### WHAT TO PRODUCE
In the data below, which lines hold the word "triphosphate"? Copy them.
*** MATERIAL FOR THIS EXERCISE Section Begins ***
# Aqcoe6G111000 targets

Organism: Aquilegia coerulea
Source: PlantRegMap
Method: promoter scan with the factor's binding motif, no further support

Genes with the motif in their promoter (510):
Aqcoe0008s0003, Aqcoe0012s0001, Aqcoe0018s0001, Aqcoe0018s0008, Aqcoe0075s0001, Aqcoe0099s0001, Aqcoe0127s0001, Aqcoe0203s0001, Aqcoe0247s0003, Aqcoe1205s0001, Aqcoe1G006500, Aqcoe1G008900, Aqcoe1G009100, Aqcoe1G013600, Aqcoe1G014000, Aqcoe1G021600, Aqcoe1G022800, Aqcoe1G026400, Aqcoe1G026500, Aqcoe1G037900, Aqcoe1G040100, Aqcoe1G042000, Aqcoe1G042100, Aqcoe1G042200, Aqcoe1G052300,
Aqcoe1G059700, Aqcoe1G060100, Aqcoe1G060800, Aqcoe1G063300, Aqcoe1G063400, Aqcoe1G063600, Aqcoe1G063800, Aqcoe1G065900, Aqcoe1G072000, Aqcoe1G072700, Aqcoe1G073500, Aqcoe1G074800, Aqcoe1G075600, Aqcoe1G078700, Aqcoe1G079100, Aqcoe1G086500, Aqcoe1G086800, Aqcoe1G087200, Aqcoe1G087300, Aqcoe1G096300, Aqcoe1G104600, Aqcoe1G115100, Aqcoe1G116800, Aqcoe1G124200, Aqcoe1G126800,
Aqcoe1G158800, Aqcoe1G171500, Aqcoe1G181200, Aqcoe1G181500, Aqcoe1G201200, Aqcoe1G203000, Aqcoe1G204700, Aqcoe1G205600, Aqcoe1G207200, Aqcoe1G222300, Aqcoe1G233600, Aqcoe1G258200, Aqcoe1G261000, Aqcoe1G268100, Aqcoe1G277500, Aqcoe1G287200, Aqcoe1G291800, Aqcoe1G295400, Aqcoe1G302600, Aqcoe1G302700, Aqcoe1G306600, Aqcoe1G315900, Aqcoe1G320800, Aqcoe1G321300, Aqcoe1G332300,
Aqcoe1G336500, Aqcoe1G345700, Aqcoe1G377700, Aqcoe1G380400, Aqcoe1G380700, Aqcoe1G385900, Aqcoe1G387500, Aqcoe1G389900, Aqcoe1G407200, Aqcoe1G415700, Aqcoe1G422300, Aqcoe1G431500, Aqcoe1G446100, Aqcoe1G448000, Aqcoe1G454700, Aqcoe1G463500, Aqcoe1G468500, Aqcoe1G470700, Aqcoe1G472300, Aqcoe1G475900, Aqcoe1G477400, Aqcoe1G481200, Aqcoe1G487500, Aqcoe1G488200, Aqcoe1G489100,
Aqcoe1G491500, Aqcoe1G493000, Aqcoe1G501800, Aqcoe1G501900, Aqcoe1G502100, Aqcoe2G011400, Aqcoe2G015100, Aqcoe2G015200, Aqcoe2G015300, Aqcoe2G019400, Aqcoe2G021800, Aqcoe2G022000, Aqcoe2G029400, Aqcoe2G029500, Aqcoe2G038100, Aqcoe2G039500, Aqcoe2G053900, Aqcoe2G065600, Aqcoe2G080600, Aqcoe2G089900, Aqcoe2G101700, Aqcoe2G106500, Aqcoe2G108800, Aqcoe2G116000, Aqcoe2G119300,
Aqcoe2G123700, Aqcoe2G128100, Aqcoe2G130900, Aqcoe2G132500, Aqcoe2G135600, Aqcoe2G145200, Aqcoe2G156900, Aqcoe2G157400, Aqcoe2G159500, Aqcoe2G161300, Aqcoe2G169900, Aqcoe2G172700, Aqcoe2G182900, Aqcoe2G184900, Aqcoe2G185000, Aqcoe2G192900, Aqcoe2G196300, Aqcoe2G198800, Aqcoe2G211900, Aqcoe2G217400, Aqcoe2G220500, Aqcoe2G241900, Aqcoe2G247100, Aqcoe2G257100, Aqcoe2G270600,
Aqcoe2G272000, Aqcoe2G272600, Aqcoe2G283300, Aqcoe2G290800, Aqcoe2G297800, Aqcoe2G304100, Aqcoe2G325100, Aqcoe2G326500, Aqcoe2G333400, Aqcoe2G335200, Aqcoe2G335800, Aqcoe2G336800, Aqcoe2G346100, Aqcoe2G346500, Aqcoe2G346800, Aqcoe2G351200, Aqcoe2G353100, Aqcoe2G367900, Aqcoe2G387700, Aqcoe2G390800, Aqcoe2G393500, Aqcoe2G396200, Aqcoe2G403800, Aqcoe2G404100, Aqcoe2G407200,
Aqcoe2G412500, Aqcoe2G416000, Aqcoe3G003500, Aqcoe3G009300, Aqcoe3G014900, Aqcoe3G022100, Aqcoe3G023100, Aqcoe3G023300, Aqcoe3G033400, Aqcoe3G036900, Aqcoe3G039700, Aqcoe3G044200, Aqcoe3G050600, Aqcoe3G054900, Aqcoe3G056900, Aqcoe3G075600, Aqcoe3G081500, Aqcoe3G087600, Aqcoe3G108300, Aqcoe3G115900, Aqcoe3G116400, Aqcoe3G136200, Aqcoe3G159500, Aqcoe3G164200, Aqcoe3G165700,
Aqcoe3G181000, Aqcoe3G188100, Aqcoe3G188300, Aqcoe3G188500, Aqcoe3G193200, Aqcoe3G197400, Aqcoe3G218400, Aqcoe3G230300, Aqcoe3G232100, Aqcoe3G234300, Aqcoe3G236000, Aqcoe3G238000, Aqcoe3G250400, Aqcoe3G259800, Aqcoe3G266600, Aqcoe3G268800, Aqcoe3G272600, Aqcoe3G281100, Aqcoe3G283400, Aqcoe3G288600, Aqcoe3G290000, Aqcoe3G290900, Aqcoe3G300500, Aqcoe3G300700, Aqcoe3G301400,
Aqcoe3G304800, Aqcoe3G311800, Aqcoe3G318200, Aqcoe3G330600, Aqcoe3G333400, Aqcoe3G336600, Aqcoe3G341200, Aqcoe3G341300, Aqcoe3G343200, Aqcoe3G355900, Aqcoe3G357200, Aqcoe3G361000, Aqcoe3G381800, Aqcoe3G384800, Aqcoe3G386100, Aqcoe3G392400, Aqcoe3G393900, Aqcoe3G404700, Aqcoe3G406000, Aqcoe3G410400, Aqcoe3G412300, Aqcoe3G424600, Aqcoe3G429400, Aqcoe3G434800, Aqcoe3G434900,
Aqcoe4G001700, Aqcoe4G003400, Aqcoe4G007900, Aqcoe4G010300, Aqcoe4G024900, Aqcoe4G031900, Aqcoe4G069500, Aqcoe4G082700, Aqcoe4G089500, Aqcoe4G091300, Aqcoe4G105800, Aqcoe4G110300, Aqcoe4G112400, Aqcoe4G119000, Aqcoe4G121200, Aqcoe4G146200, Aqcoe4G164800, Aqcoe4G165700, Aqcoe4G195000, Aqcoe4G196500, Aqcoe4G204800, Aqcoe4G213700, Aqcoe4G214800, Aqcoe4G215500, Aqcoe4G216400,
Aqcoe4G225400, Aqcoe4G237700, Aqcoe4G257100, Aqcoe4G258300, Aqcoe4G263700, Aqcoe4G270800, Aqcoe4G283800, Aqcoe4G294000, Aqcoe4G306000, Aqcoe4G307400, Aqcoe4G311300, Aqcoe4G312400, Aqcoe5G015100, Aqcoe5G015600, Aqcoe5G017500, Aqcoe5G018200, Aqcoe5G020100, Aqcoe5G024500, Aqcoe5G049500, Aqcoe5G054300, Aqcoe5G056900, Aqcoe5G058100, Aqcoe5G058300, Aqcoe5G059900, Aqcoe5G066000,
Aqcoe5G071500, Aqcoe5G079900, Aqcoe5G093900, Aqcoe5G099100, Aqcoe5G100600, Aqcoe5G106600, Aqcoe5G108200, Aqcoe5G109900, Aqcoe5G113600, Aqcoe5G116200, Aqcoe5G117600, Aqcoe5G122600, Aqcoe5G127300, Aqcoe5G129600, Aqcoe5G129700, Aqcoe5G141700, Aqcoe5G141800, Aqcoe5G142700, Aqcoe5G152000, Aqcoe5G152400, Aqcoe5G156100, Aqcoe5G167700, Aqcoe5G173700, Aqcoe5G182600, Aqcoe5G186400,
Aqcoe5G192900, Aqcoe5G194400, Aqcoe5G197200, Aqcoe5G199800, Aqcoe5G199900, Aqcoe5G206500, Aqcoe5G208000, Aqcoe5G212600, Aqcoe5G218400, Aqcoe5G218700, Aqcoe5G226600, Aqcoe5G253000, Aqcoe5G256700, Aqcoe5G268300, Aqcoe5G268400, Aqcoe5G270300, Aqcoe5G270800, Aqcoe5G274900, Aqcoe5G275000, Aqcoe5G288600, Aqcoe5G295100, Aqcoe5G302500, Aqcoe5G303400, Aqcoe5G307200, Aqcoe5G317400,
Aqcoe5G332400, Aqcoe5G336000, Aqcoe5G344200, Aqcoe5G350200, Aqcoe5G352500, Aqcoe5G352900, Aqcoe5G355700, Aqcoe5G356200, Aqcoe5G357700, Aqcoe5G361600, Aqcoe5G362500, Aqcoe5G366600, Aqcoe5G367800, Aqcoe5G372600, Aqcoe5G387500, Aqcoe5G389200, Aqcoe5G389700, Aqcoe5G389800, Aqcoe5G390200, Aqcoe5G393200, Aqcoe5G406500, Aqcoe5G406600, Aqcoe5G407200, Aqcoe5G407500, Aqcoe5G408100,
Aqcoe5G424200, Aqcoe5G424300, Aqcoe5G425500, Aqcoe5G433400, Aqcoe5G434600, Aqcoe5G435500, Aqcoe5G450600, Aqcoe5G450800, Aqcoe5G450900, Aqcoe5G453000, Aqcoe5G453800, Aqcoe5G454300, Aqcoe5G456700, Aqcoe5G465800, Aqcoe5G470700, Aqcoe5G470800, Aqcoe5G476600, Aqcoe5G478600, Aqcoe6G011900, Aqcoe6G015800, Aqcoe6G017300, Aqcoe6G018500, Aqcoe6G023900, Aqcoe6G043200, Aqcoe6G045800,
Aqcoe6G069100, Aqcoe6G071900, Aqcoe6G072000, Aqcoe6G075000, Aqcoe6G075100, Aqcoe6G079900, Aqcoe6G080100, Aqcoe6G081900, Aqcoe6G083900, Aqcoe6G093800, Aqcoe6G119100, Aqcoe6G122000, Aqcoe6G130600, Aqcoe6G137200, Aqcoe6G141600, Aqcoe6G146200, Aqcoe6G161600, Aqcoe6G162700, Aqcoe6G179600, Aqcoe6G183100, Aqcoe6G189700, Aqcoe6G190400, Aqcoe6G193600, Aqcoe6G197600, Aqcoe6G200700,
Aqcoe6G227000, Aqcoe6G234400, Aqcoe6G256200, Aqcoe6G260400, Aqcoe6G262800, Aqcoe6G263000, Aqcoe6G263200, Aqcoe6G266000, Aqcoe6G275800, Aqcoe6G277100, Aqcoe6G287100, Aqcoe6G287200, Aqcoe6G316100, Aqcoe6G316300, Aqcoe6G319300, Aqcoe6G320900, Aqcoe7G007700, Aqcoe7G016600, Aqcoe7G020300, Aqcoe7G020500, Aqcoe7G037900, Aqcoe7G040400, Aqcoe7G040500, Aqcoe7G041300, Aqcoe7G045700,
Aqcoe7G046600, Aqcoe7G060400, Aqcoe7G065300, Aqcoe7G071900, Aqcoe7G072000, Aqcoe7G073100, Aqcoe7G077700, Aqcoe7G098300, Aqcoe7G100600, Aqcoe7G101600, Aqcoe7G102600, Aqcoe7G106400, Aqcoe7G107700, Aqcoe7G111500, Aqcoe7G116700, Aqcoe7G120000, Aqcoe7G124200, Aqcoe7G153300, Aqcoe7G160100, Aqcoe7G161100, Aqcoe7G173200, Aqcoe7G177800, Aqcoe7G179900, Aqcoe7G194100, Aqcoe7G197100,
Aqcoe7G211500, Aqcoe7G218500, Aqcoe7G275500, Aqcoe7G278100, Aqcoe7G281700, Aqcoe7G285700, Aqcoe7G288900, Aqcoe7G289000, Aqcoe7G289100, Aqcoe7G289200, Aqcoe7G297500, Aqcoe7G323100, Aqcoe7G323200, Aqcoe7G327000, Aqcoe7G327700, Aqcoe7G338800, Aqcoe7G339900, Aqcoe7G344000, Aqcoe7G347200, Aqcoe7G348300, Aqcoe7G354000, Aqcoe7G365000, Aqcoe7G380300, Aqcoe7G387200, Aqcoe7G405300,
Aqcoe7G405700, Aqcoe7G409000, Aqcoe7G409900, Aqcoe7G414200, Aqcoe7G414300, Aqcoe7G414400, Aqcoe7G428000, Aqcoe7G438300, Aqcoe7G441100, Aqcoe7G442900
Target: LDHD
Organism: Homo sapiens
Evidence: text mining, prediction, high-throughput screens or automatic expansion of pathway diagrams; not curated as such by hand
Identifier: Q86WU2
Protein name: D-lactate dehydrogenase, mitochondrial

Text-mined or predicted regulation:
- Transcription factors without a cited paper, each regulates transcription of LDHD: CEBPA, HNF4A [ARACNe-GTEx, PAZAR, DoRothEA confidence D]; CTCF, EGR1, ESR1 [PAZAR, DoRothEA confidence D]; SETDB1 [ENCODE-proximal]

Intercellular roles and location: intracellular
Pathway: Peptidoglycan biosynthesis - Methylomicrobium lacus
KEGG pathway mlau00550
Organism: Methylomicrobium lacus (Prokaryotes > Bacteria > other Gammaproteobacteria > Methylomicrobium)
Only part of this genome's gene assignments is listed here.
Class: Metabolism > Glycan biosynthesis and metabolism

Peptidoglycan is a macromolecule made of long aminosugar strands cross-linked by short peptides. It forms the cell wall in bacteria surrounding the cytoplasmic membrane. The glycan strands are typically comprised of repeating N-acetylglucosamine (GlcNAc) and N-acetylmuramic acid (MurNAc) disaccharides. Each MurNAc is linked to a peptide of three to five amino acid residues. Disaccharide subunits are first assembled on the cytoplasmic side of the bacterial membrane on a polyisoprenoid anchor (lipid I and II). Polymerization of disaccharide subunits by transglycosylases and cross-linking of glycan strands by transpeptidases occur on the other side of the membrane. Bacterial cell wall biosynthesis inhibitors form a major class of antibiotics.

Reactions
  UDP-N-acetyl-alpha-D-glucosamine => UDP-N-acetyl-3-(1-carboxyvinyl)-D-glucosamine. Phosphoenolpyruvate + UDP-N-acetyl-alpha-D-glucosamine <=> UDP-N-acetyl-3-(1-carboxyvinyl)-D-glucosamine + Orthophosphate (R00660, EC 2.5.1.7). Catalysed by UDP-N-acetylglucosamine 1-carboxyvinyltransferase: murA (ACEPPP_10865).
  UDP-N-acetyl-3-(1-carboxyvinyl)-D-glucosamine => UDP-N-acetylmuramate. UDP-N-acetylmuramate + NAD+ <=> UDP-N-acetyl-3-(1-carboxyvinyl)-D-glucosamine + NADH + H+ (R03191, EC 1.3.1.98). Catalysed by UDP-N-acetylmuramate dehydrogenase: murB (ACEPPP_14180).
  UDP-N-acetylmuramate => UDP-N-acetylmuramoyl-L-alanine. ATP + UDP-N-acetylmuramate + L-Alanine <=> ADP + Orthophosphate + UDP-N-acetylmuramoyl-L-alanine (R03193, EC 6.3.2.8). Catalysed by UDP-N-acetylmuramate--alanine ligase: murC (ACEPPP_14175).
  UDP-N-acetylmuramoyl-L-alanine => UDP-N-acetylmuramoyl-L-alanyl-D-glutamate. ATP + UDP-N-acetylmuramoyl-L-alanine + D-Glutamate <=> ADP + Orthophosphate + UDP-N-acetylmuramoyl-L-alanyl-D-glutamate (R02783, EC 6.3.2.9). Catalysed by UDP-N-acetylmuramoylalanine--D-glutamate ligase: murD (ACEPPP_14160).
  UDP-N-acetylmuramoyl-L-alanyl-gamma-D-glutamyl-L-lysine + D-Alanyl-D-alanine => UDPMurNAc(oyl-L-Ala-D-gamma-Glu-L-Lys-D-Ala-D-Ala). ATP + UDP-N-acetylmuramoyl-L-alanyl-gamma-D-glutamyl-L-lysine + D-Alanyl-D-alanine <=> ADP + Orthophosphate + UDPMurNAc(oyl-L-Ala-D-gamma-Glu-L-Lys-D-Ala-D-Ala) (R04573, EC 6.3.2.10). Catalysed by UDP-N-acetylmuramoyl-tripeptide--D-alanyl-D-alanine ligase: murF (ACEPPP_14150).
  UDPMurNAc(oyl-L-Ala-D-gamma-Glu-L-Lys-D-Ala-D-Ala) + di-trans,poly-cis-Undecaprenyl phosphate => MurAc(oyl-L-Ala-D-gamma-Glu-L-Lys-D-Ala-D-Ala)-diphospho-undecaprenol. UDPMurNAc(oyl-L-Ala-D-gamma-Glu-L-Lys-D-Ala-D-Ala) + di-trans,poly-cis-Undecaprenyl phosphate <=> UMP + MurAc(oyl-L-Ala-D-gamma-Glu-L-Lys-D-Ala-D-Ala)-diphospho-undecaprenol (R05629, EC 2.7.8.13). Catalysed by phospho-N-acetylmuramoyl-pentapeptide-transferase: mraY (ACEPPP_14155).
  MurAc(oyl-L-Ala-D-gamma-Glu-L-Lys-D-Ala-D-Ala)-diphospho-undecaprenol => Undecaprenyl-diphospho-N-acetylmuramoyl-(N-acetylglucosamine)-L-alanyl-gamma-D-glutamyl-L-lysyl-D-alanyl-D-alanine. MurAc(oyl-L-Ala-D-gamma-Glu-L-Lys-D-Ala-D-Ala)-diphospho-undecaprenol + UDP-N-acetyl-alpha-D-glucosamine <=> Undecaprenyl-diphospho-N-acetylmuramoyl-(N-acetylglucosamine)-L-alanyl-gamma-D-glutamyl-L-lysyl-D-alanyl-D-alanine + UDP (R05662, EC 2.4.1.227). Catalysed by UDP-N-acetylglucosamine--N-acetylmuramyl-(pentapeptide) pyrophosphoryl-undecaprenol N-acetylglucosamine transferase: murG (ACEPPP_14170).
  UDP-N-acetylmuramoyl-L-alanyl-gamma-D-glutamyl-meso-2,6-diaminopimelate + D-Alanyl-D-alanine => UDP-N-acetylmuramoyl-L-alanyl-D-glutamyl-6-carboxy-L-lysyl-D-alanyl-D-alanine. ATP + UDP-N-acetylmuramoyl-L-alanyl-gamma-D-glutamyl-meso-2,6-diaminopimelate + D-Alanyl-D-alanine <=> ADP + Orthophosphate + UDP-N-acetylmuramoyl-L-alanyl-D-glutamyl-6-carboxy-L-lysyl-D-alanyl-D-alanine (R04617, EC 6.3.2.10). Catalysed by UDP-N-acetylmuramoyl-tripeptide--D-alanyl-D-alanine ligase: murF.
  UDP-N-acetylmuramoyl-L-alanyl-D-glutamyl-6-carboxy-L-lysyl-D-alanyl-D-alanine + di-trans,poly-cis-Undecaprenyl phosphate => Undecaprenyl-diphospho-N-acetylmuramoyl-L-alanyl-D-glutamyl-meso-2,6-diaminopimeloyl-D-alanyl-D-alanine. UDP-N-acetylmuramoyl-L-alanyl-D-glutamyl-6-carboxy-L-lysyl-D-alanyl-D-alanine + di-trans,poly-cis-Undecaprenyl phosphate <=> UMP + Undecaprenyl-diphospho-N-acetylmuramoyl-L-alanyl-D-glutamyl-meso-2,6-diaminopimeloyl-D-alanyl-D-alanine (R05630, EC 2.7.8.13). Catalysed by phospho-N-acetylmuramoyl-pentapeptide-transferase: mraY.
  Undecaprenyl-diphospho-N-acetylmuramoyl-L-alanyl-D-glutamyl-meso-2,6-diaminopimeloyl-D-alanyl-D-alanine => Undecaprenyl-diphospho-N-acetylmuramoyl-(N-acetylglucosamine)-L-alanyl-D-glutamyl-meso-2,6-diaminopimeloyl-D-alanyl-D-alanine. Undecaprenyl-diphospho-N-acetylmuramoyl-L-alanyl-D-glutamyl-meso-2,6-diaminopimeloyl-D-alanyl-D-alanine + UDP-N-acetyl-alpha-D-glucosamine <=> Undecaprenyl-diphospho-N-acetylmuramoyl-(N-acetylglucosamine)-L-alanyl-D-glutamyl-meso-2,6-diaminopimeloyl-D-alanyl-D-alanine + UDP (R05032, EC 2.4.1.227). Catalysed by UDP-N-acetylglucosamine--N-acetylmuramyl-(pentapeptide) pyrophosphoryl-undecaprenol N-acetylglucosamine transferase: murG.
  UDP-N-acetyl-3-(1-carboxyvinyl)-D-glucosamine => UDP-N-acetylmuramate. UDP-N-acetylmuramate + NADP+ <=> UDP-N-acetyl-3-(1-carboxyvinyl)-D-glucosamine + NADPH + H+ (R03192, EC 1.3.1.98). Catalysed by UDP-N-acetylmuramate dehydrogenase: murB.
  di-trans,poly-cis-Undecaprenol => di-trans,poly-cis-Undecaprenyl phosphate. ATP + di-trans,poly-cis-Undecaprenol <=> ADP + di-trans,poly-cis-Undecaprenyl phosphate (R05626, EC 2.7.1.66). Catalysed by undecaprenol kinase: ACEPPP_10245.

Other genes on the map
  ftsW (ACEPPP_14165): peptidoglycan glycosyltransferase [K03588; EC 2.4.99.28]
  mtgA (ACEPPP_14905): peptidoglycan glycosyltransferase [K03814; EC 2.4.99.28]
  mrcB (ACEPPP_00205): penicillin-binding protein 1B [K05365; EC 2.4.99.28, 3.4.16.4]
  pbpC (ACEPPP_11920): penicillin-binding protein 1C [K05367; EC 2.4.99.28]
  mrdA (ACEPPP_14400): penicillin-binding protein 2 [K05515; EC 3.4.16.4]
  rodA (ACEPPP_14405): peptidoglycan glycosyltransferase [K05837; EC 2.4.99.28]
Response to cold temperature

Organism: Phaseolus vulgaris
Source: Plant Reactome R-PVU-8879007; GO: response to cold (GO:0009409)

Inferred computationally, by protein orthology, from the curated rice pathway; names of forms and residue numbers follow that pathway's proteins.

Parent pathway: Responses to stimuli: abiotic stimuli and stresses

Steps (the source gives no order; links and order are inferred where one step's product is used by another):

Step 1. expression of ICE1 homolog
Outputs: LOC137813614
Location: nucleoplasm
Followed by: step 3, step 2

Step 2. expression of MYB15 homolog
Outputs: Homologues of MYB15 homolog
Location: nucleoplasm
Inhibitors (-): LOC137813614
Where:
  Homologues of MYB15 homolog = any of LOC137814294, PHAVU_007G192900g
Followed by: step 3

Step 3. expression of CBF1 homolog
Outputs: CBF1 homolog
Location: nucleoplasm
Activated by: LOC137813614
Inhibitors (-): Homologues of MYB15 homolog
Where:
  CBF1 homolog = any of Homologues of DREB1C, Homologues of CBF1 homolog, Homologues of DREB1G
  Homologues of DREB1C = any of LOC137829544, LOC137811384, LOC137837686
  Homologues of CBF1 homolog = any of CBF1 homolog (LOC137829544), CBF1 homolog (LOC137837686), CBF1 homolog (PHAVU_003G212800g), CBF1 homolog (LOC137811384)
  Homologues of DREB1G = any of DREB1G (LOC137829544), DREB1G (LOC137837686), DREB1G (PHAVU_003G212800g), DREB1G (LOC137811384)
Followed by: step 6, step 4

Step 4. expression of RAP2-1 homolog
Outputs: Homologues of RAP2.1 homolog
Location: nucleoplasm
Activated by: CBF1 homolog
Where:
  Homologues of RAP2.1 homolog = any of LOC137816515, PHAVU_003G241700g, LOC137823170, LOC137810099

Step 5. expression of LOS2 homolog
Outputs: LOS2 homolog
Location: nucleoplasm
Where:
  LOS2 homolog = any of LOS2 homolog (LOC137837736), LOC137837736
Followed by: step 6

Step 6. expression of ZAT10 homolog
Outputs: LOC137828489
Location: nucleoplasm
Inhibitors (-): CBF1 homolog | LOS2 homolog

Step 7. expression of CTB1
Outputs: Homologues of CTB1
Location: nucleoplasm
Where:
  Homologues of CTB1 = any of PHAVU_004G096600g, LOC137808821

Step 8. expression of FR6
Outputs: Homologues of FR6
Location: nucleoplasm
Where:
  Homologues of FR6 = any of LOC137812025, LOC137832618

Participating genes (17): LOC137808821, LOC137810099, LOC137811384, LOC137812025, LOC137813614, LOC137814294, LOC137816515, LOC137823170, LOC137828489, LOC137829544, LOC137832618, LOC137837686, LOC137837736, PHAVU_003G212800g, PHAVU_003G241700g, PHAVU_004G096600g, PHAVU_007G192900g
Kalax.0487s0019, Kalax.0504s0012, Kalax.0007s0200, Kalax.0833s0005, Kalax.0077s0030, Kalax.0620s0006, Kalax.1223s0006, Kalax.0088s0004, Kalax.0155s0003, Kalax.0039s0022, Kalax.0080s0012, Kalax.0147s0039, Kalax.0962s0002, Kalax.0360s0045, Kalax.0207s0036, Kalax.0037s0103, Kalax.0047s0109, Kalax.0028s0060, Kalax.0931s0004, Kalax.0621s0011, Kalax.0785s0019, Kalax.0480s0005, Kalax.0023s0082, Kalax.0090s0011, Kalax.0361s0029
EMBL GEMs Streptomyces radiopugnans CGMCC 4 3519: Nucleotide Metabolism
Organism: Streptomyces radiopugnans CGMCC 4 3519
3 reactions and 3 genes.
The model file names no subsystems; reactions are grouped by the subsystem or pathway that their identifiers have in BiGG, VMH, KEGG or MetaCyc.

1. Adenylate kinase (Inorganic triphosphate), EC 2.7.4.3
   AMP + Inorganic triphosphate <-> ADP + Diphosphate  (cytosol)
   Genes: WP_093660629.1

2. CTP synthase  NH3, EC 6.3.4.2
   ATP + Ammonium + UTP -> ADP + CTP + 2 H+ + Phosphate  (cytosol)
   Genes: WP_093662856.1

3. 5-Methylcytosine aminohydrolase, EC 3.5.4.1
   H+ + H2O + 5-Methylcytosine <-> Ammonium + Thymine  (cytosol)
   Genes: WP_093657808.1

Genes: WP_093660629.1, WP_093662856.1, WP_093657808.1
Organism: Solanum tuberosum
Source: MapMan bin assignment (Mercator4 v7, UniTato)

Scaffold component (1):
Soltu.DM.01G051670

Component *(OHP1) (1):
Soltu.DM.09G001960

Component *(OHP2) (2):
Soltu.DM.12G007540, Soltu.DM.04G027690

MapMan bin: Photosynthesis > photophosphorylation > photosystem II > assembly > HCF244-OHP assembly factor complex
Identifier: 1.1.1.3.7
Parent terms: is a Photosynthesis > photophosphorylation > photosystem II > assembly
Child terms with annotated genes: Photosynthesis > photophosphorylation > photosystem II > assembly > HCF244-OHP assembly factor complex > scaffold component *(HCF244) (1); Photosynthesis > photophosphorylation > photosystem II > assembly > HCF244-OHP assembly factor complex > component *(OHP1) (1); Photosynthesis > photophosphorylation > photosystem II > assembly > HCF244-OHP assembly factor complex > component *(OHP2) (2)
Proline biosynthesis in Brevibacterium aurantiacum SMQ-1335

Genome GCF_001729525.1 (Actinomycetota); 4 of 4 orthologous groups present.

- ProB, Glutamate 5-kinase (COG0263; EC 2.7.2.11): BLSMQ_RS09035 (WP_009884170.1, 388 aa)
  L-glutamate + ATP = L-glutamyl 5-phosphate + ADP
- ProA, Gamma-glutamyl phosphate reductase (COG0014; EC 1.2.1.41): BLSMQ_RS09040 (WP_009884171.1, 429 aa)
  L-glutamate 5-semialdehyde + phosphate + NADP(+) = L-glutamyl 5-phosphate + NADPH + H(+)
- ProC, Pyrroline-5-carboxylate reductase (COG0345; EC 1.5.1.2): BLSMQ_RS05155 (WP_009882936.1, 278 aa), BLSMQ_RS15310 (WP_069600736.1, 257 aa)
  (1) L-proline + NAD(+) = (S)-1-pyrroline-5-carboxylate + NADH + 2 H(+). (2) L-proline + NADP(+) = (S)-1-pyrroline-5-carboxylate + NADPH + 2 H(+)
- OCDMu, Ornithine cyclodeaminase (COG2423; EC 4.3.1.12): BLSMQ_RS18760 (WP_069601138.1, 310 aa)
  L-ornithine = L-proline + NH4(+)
*** MATERIAL FOR THIS EXERCISE Section Ends ***
### OUTPUT OF THE TASK
1. Adenylate kinase (Inorganic triphosphate), EC 2.7.4.3
   AMP + Inorganic triphosphate <-> ADP + Diphosphate  (cytosol)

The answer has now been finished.